Tactile assessment for the reversibility of rocuronium-induced neuromuscular blockade during propofol or sevoflurane anesthesia

We sought to determine whether tactile train-of-four (TOF) count can predict the efficacy of neostigmine administration for rocuronium-induced blockade during propofol or sevoflurane anesthesia, and to follow subsequent recovery until the TOF ratio reached 0.9. One-hundred-sixty patients, divided into eight equal groups, were randomly allocated to maintenance of anesthesia with propofol or sevoflurane. The tactile response of the adductor pollicis to TOF stimulation was evaluated on one arm, and the mechanomyographic response was recorded on the other. Neuromuscular block was induced with rocuronium 0.6 mg/kg and maintained with rocuronium to 15% of the control first twitch in TOF. Neostigmine 0.07 mg/kg was administered on reappearance of the first (Group I), second (Group II), third (Group III), or fourth (Group IV) tactile TOF response in each anesthesia. At this time, sevoflurane or the propofol dosage was reduced in each group (n = 20 in each group). The times from administration of neostigmine until the TOF ratio recovered to 0.7, 0.8, and 0.9 were recorded.
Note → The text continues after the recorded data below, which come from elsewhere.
# KNS81-central nervous system

Organism: Homo sapiens
Source: Enrichr library Achilles fitness
Set type: genes whose shRNA knockdown changes the fitness of a cancer cell line more than in other lines
Resource: http://www.broadinstitute.org/achilles

Fitness increased (221):
ACBD3, ADAM23, ADGRE3, ADI1, ADORA1, AGAP2, AIF1L, ANKEF1, ARCN1, ARHGEF4, ATF7, BACH1, BCLAF1, C1RL, CABP1, CACNA1F, CACNA2D4, CAD, CAMKV, CAND1, CCL21, CD151, CDC40, CDK9, CHAF1A,
CHN2, CLDN18, CLDN8, CLK1, CNGA3, CNOT7, COPS2, COPS5, COX4I1, CPA4, CPA6, DDX19B, DDX6, DGKQ, DHX30, ECI2, EEF1A1, EFHC1, EIF2B1, EIF3I, ELAC2, ENPP5, EP300, EPCAM, ERCC1,
ERCC2, ESM1, FBN2, FZD9, GAB1, GBX2, GCH1, GJA4, GNA14, GPR174, GPR35, GPS1, GTF3C4, GUSBP1, GUSBP4, HCN3, HDAC8, HELLS, HES4, HIBADH, HNF4G, HNRNPH2, HNRNPR, HRK, HSPA4,
IDH3G, IKZF4, IL3RA, KCNJ4, KRT19, KRTAP5-2, LMBR1, LMO4, LOC731605, LRFN1, LSM3, MAP2K3, MARK3, MED1, MED12, MPG, MS4A2, MS4A8, MTHFD1, MYBL1, MYCBP2, MYO18A, NAPA, NAPG, NAT10,
NCAN, NEDD4, NIFK, NLRP3, NR2F6, NUP93, OGDH, OLIG3, OR1B1, PARP10, PARP12, PARP14, PCDHA11, PCDHA2, PCDHA4, PCDHGC3, PDE9A, PEBP4, PHACTR3, PHLPP1, PKD2L2, PKM, PLPPR2, PMM1, POLA1,
POLE, POLL, POLR2C, POLR2E, POP5, POU5F1, POU5F1B, PPARGC1B, PPFIBP1, PPP2R2D, PPP4R1, PPRC1, PRKAB2, PRPF38B, PSMA7, PSMB3, PSMC3, PSMC4, PSMD11, PSMD13, PSMD14, PSMD7, PTGR2, PTPRN2, PXK,
RAB31, RAB43, RABEP1, RALBP1, RANBP2, RBBP4, RBM10, RECQL4, RFC4, RGL4, RNASEH2A, RNF34, RPA3, RPL36A-HNRNPH2, RPP38, RTRAF, RYK, SAP30L, SCNN1G, SEC23B, SEC24B, SEPTIN3, SERPINA4, SET, SFPQ,
SIRT4, SLC2A3, SLC5A3, SMPDL3A, SNRPC, SRP19, SRRT, ST8SIA6, SYT13, TAF13, TAF2, TAF8, TAOK1, TCL1A, TENT4A, THBS1, TIRAP, TMEM9, TNK2, TPST2, TRIM34, TRIM48, TRIM49D2, TRIM53AP, TRIM6-TRIM34,
TSPOAP1, TTK, TXNDC15, TXNDC8, U2AF1, UGT2A1, UGT2B28, USP40, USP9X, WNK1, WNT2B, ZBTB22, ZC3HAV1, ZFR, ZKSCAN4, ZNF345, ZNF362, ZNF460, ZNF529, ZNF773, ZNF805

Fitness decreased (110):
ABCA5, ACSM1, AGAP6, ALDH7A1, ALS2CL, ANAPC2, ATCAY, ATR, ATRX, ATXN7, AVIL, B3GNT2, BATF2, BAZ2B, CALML5, CBX7, CCND3, CDC25B, CDH13, CDH5, CDK6, CES1, CHRM4, CNBP, CNGA1,
CNTRL, COL13A1, COMT, DDX50, DPF2, EHBP1, ENAM, ERI1, FOXP2, GJA1, GNPTAB, GNS, HACL1, HESX1, HIBCH, HK3, HLA-DQB2, HNRNPA2B1, HSD17B2, HSDL1, HTR4, IGFBP6, IL21, ITGAV, ITGB3BP,
KCNH3, KRT75, LILRB1, LOC100506859, MDM4, NANP, NCBP3, NDUFB7, NID1, NQO1, NUP54, OR1N2, OR3A2, PDCD1, PDIK1L, PLAAT1, POLDIP3, POU3F4, POU4F3, PRKAR1A, PTPN11, RAB36, RABIF, RASA2, RAX2,
RBP2, RFX1, RPS6KC1, SERPINB12, SGPL1, SLC16A1, SLC25A13, SLC25A4, SLC37A1, SLC39A12, SLC71A2, SMPD1, SNTB1, SPR, SRSF4, ST3GAL5, STK35, STX6, SYT4, TIMP3, TMED10, TMED2, TMEM14A, TRUB2, TWF1,
TWNK, UBL3, UIMC1, USO1, UTRN, YES1, ZNF35, ZNF358, ZNF521, ZNF91
Organism: Mus musculus
Source: Gene Ontology annotations
Aspect: biological process
Evidence codes: IDA direct assay; IEA electronic annotation; ISO sequence orthology

Genes annotated directly (4):
- Atp8b1 (ATPase, class I, type 8B, member 1): involved in, IDA PMID:20510206
- Scarb2 (scavenger receptor class B, member 2): involved in, IDA (has input phosphatidyl-L-serine) PMID:29199275
- Cdc50a (cell division cycle 50 P4-ATPase accessory subunit A): involved in, IEA; ISO
- Cdc50b (cell division cycle 50 P4-ATPase accessory subunit B): involved in, IEA; ISO

Further genes annotated to more specific terms (4):
Atp8a2 Atp11a Atp8a1 Atp11c

GO term: aminophospholipid transport
The directed movement of aminophospholipids into, out of or within a cell, or between cells, by means of some agent such as a transporter or pore. Aminophospholipids contain phosphoric acid as a mono- or diester and an amino (NH2) group.
Identifier: GO:0015917
Parent terms: is a phospholipid transport; is a nitrogen compound transport
Child terms with annotated genes: aminophospholipid translocation (7)
actinomycin D
Homo sapiens, DSigDB

Evidence: ChEMBL activity

Targets (7):
- CYP1A2 (cytochrome P450 family 1 subfamily A member 2)
- RECQL (RecQ like helicase): Potency 1412.5 nM; Potency 15848.9 nM; Potency 3548.1 nM; Potency 3162.3 nM
- EHMT2 (euchromatic histone lysine methyltransferase 2): Potency 11220.2 nM
- HTT (huntingtin): Potency 31.6 nM
- CYP2D6 (cytochrome P450 family 2 subfamily D member 6 (gene/pseudogene))
- CYP3A4 (cytochrome P450 family 3 subfamily A member 4)
- ALOX15 (arachidonate 15-lipoxygenase): Potency 12589.3 nM
Organism: Homo sapiens
Source: Enrichr library Virus-Host PPI P-HIPSTer 2020
Set type: human proteins that interact, or are predicted to interact, with a virus or viral protein
Resource: http://phipster.org/

Genes (41):
STAT3, B2M, SRC, ATM, VCP, LILRB2, DUT, ARRB2, YWHAQ, CSNK2A1, NPM1, ITGA4, VCAM1, FN1, TP53, BRCA1, ARHGEF4, ESR1, SQSTM1, YWHAE, SUMO2, YWHAZ, SIRT1, YWHAG, SUMO1,
ERVK-9, BAG3, GRB2, STAT1, YWHAB, PSMD4, EP300, YWHAH, KIR3DS1, CD8A, SFN, APP, RAD23B, ELAVL1, UBC, LILRB1

Gene list: Human adenovirus 22 ORF1 (gene: E4)
Organism: Mus musculus
Source: Enrichr library TRANSFAC and JASPAR PWMs
Set type: genes with a predicted binding motif of a transcription factor near the promoter
Resource: http://jaspar.genereg.net/html/DOWNLOAD/

Genes (65):
Snord116 Amigo2 Mycn Slc38a3 1700003H04Rik Rn4.5s Pck2 Nags Mir669a-3 Ppp1r9a Trpc3 Gc BC046331 Atp6v0a2 Mob2 Odad1 Slc31a1 Ccl28 Gpx4 Nucks1 Nfyb BC020535 Snrpb Cab39 Crim1
Agap1 Plppr1 Cadm1 Snord116l2 Ppp6r3 Inpp5e 4930526I15Rik Icam2 Ctxnd2 Shmt1 Sybu Prss35 Ctbp2 Gcn1 Nlrc5 Rtn4r Rhpn1 Grb2 Snord116l1 Nadk Lgi4 Ankrd46 B3gnt7 Ube2q1 Vamp7
Mrpl47 Stx1a Gprc5d Slc6a11 Homer3 Trappc3 Jsrp1 Dlg4 Higd1b Ppp1r9b Cdc42 Mucl2 Tmem108 Mrfap1 Irag1

Set: Esrrb (mouse)
# Asymmetric, linear skin defects

Organism: Homo sapiens
Source: Human Phenotype Ontology gene annotations

Genes with this phenotype in their diseases (3):
- COX7B (cytochrome c oxidase subunit 7B): linear skin defects with multiple congenital anomalies 2 (OMIM:300887, 4/4); linear skin defects with multiple congenital anomalies 1 (OMIM:309801, 11/11)
- NDUFB11 (NADH:ubiquinone oxidoreductase subunit B11): linear skin defects with multiple congenital anomalies 1 (OMIM:309801, 11/11); linear skin defects with multiple congenital anomalies 3 (OMIM:300952, 2/2)
- HCCS (holocytochrome c synthase): linear skin defects with multiple congenital anomalies 1 (OMIM:309801, 11/11)

Identifier: HP:0007398
Parent terms: is a Aplasia/Hypoplasia of the skin
positive regulation of nucleic acid-templated transcription
Homo sapiens, miEAA, miRPathDB GO Biological process mature

microRNAs (179):
hsa-let-7a-3p, hsa-let-7b-3p, hsa-let-7b-5p, hsa-let-7c-3p, hsa-let-7c-5p, hsa-let-7f-1-3p, hsa-let-7f-2-3p, hsa-let-7g-3p, hsa-miR-100-5p, hsa-miR-101-3p, hsa-miR-103a-3p, hsa-miR-106a-5p, hsa-miR-106b-5p, hsa-miR-107, hsa-miR-10b-5p, hsa-miR-1179, hsa-miR-1181, hsa-miR-1185-1-3p, hsa-miR-1185-2-3p, hsa-miR-1207-5p, hsa-miR-125a-5p, hsa-miR-125b-5p, hsa-miR-126-3p, hsa-miR-1277-5p, hsa-miR-128-1-5p,
hsa-miR-128-3p, hsa-miR-1296-5p, hsa-miR-130a-3p, hsa-miR-130b-3p, hsa-miR-133a-3p, hsa-miR-133b, hsa-miR-135a-5p, hsa-miR-135b-5p, hsa-miR-138-5p, hsa-miR-139-5p, hsa-miR-140-5p, hsa-miR-141-3p, hsa-miR-143-3p, hsa-miR-144-3p, hsa-miR-145-5p, hsa-miR-146a-5p, hsa-miR-146b-5p, hsa-miR-148a-3p, hsa-miR-149-5p, hsa-miR-153-3p, hsa-miR-155-3p, hsa-miR-155-5p, hsa-miR-15a-5p, hsa-miR-15b-5p, hsa-miR-17-3p,
hsa-miR-17-5p, hsa-miR-181a-5p, hsa-miR-181b-5p, hsa-miR-182-5p, hsa-miR-184, hsa-miR-185-5p, hsa-miR-18a-5p, hsa-miR-1908-3p, hsa-miR-190a-3p, hsa-miR-195-5p, hsa-miR-196b-5p, hsa-miR-198, hsa-miR-199a-3p, hsa-miR-199a-5p, hsa-miR-19a-3p, hsa-miR-19b-3p, hsa-miR-200a-3p, hsa-miR-200a-5p, hsa-miR-200b-3p, hsa-miR-200c-3p, hsa-miR-203a-3p, hsa-miR-204-5p, hsa-miR-205-5p, hsa-miR-206, hsa-miR-20a-5p,
hsa-miR-20b-5p, hsa-miR-21-5p, hsa-miR-212-3p, hsa-miR-214-3p, hsa-miR-218-5p, hsa-miR-219a-5p, hsa-miR-22-3p, hsa-miR-221-3p, hsa-miR-223-3p, hsa-miR-2277-5p, hsa-miR-23a-3p, hsa-miR-23b-3p, hsa-miR-26a-5p, hsa-miR-27a-3p, hsa-miR-27b-3p, hsa-miR-29a-3p, hsa-miR-29b-3p, hsa-miR-29c-3p, hsa-miR-300, hsa-miR-302a-5p, hsa-miR-302b-5p, hsa-miR-302d-5p, hsa-miR-30b-5p, hsa-miR-30c-5p, hsa-miR-30d-5p,
hsa-miR-31-5p, hsa-miR-3153, hsa-miR-3175, hsa-miR-3177-3p, hsa-miR-320c, hsa-miR-324-5p, hsa-miR-326, hsa-miR-328-5p, hsa-miR-33a-5p, hsa-miR-33b-5p, hsa-miR-34a-3p, hsa-miR-34a-5p, hsa-miR-34b-5p, hsa-miR-34c-5p, hsa-miR-365a-3p, hsa-miR-378a-3p, hsa-miR-378b, hsa-miR-378c, hsa-miR-381-3p, hsa-miR-410-3p, hsa-miR-422a, hsa-miR-423-5p, hsa-miR-424-5p, hsa-miR-425-3p, hsa-miR-4278,
hsa-miR-429, hsa-miR-4467, hsa-miR-451a, hsa-miR-452-5p, hsa-miR-4675, hsa-miR-4700-5p, hsa-miR-4720-3p, hsa-miR-4741, hsa-miR-4761-3p, hsa-miR-4763-3p, hsa-miR-4804-3p, hsa-miR-486-3p, hsa-miR-491-5p, hsa-miR-494-3p, hsa-miR-495-3p, hsa-miR-497-5p, hsa-miR-5011-5p, hsa-miR-503-5p, hsa-miR-505-3p, hsa-miR-519a-3p, hsa-miR-519c-3p, hsa-miR-524-5p, hsa-miR-543, hsa-miR-548at-5p, hsa-miR-548l,
hsa-miR-5692a, hsa-miR-574-3p, hsa-miR-590-5p, hsa-miR-604, hsa-miR-6083, hsa-miR-615-3p, hsa-miR-624-3p, hsa-miR-625-5p, hsa-miR-6733-5p, hsa-miR-6739-5p, hsa-miR-675-5p, hsa-miR-6789-5p, hsa-miR-6813-5p, hsa-miR-6820-5p, hsa-miR-6838-5p, hsa-miR-6853-5p, hsa-miR-6885-5p, hsa-miR-744-5p, hsa-miR-762, hsa-miR-8485, hsa-miR-9-3p, hsa-miR-9-5p, hsa-miR-92a-1-5p, hsa-miR-92a-2-5p, hsa-miR-93-5p,
hsa-miR-95-5p, hsa-miR-98-3p, hsa-miR-98-5p, hsa-miR-99a-5p
# pyrimidine nucleotide-sugar transmembrane transporter activity

Organism: Canis lupus familiaris
Source: Gene Ontology annotations
Aspect: molecular function
Evidence codes: IEA electronic annotation

Enables the transfer of a pyrimidine nucleotide-sugar from one side of a membrane to the other. Pyrimidine nucleotide-sugars are pyrimidine nucleotides in glycosidic linkage with a monosaccharide or monosaccharide derivative.

Genes annotated directly: enables, IEA (6):
- SLC35A1 (solute carrier family 35 member A1)
- SLC35A2 (solute carrier family 35 member A2)
- SLC35A3 (solute carrier family 35 member A3)
- SLC35A4 (solute carrier family 35 member A4)
- SLC35A5 (solute carrier family 35 member A5)
- SLC35D1 (solute carrier family 35 member D1)

Further genes annotated to more specific terms (6):
SLC35B1, SLC35B4, SLC35D2, SLC35D3, SLC35D4, SLC35G6

Identifier: GO:0015165
Parent terms: is a nucleotide-sugar transmembrane transporter activity
Child terms with annotated genes: CMP-N-acetylneuraminate transmembrane transporter activity (1); UDP-galactose transmembrane transporter activity (3); UDP-glucose transmembrane transporter activity (2); UDP-glucuronate transmembrane transporter activity (2); UDP-N-acetylglucosamine transmembrane transporter activity (5); UDP-N-acetylgalactosamine transmembrane transporter activity (2); UDP-xylose transmembrane transporter activity (1)
Lung_Dauer05_50genes_Repressed
Homo sapiens, GeneSigDB

Table 2. Highest repressed genes (50) The top 50 genes ranked by fold change identified by SAM as being downregulated by Stat3C

Tissue: Lung
Study organism: Human
Platform: affy_U133A
Source paper: PMID 15735721, Table21

Genes (48):
AQP3, ATP5MJ, BCL2L13, DDX60, DNAJB4, GRB14, HERC5, HERC6, HEXIM1, HPGD, HSPA1A, HSPA1B, HSPA6, ID3, IFI27, IFI35, IFI44, IFIH1, IFIT1, IFIT3, IFITM1, IRF7, ISG15, LAMP3, LAP3,
MX1, OAS1, OAS2, OAS3, OASL, PARP12, PDK4, PGRMC2, PRP4K, RIGI, SAMD9, SP110, ST8SIA4, STAT1, TDRD7, TLR3, TMEM97, TNFSF10, TRANK1, TRIM14, TRIM22, TRIM5, USP18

The times [median (range)] to TOF ratio = 0.9 were 8.6 (4.7-18.9), 7.5 (3.4-9.8), 5.4 (1.6-8.6), and 4.7 (1.3-7.2) min in Groups I-IV during propofol anesthesia, respectively, and 28.6 (8.8-75.8), 22.6 (8.3-57.4), 15.6 (7.3-43.9), and 9.7 (5.1-26.4) min in corresponding groups during sevoflurane anesthesia, respectively (P < 0.0001). We recommend more than 2 TOF responses with propofol anesthesia and 4 TOF responses with sevoflurane anesthesia for adequate reversal within 10 and 15 min, respectively. The more tactile TOF responses present at the time of reversal achieved greater adequate recovery; however, tactile TOF responses are not a completely reliable predictor within a reasonable time period.